Another theory is that a jaded American public is no longer surprised by the failures of U.S. institutions and their leaders, and that technologies like the Internet empower them to change their lives and the nation. A voter who would have felt angry and isolated a generation ago may be just as angry today, but now he or she can find armies of likeminded souls and take matters into their own hands. This e-liberation gives voters reason to hope.

“We now have a strong grasp on the truth and what politics is capable of, which isn’t much,” said Heidi Boynton, a cancer survivor and mother of two in Santa  Cruz, Calif. “We’ve realized that we can’t just sit around and worry about what everybody else does about this problem or that problem. We have to fix things ourselves.”

Boynton, who just returned from Mexico where she helped build houses and deliver food to the poor, is a member of, an issues-based community that is a part of the user-generated revolution on the Web. “We used to think that our government would take care of everything and were disenchanted when they didn’t,” she said. “Now we know the government won’t, and we know we can.”

A poll of community members, mostly grassroots opinion leaders, shows that fewer than 40 percent believe their quality of life improved in 2006. And yet, nearly 60 percent agree with this statement: “My quality of life will improve in 2007.”

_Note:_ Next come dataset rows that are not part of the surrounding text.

SASH1: innate immunity interactions
Curated in InnateDB. Organism: Homo sapiens.

IKBKB interacts with SASH1 (physical association). coimmunoprecipitation, epithelial cell, embryonic kidney cell line, PMID 23776175; affinity chromatography technology, PMID 23776175
MAP3K7 interacts with SASH1 (physical association). coimmunoprecipitation, epithelial cell, embryonic kidney cell line, PMID 23776175; affinity chromatography technology, PMID 23776175
SASH1 interacts with CHUK (physical association). coimmunoprecipitation, epithelial cell, embryonic kidney cell line, PMID 23776175; affinity chromatography technology, PMID 23776175
TRAF6 interacts with SASH1 (physical association). anti bait coimmunoprecipitation, epithelial cell, embryonic kidney cell line, PMID 23776175; coimmunoprecipitation, epithelial cell, embryonic kidney cell line, PMID 23776175
Pathway figure: Metabolic Modifications by Common Respiratory Viruses and Their Potential as New Antiviral Targets
Paper: Metabolic Modifications by Common Respiratory Viruses and Their Potential as New Antiviral Targets. Jens Kleinehr, et al. Viruses. 2021 Oct;13(10):2068. PMC8540840, F1

Caption: Schematic depiction of the main metabolic pathways, with potential compounds and their respective targets for antiviral metabolic interference. The graphic shows the dynamic network of some of the most important metabolic pathways (glycolysis, hexosamine biosynthetic pathway [HBP], pentose phosphate pathway [PPP], tricarboxylic acid [TCA] cycle, oxidative phosphorylation [OXPHOS], glutaminolysis and fatty acid synthesis [FAS]) in eukaryotic cells, which were shown to be altered and exploited during viral infections. Potential antiviral metabolic inhibitors are indicated along with those respiratory viruses they have been demonstrated to inhibit. Created with BioRender.com.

These are important points to a presidential candidate who must learn to both reflect the public’s dour view about today and habitual optimism about tomorrow. Reagan and Clinton mastered the combination to win their first terms.

“Both of them acknowledged that things are screwed up, but we can do so much better,” Hibbits said.

On one of the last days of 2006 – and in the state that holds the first 2008 presidential primary – Democratic presidential hopeful John Edwards updated Clinton’s don’t-stop-thinking-about-tomorrow message for this era of individual empowerment.

“What we’re asking is for you, the people of New Hampshire, not to wait for the next election to take responsibility,” Edwards said Dec. 29, during his campaign announcement tour. “Identifying a problem and talking about hope is talking about tomorrow. We can’t wait until tomorrow.”